Extracted records:
[Start of section]

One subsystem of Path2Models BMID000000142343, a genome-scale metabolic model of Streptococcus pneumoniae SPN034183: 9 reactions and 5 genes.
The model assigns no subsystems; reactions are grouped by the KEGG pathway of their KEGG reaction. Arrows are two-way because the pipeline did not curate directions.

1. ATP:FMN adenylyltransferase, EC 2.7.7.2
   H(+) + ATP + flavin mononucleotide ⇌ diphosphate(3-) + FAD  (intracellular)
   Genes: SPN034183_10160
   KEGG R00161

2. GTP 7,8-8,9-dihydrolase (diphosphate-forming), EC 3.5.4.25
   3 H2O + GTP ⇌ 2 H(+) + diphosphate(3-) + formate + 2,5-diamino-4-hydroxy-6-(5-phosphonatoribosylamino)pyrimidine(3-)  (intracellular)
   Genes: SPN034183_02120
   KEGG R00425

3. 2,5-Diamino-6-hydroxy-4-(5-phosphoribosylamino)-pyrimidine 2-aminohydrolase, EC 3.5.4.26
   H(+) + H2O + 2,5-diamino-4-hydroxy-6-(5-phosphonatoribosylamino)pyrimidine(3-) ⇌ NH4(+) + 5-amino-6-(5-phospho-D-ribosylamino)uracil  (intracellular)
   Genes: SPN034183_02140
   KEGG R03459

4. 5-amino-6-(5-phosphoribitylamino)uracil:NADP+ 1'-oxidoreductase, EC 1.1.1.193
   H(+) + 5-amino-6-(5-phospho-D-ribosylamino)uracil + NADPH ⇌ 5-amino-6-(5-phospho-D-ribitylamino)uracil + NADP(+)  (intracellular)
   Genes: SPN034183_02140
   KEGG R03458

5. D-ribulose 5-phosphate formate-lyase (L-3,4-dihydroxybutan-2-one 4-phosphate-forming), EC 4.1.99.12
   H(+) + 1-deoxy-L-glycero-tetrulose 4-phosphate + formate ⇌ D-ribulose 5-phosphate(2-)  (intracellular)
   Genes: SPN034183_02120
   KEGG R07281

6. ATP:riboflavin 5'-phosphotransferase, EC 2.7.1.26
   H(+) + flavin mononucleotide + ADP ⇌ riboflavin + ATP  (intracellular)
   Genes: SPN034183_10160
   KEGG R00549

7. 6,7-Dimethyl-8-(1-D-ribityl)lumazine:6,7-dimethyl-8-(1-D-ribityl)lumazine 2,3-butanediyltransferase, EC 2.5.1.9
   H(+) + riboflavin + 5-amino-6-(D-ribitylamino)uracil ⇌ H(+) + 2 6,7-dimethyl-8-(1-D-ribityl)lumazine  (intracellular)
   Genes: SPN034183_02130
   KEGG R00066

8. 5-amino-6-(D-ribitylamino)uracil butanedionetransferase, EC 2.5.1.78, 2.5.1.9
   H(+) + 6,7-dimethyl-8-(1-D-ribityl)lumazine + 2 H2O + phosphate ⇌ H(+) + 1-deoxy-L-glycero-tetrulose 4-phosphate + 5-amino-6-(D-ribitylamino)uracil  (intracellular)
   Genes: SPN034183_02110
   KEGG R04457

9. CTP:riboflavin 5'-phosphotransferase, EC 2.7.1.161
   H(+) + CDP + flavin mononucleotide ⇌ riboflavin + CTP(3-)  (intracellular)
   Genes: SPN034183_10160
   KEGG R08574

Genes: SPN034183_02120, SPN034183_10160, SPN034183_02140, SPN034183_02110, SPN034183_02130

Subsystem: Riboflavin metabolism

[End of section]

Exercise instructions:
All the lines that hold the word "glycero" must appear in the answer, copied from the records.

Exercise answer:
   H(+) + 1-deoxy-L-glycero-tetrulose 4-phosphate + formate ⇌ D-ribulose 5-phosphate(2-)  (intracellular)
   H(+) + 6,7-dimethyl-8-(1-D-ribityl)lumazine + 2 H2O + phosphate ⇌ H(+) + 1-deoxy-L-glycero-tetrulose 4-phosphate + 5-amino-6-(D-ribitylamino)uracil  (intracellular)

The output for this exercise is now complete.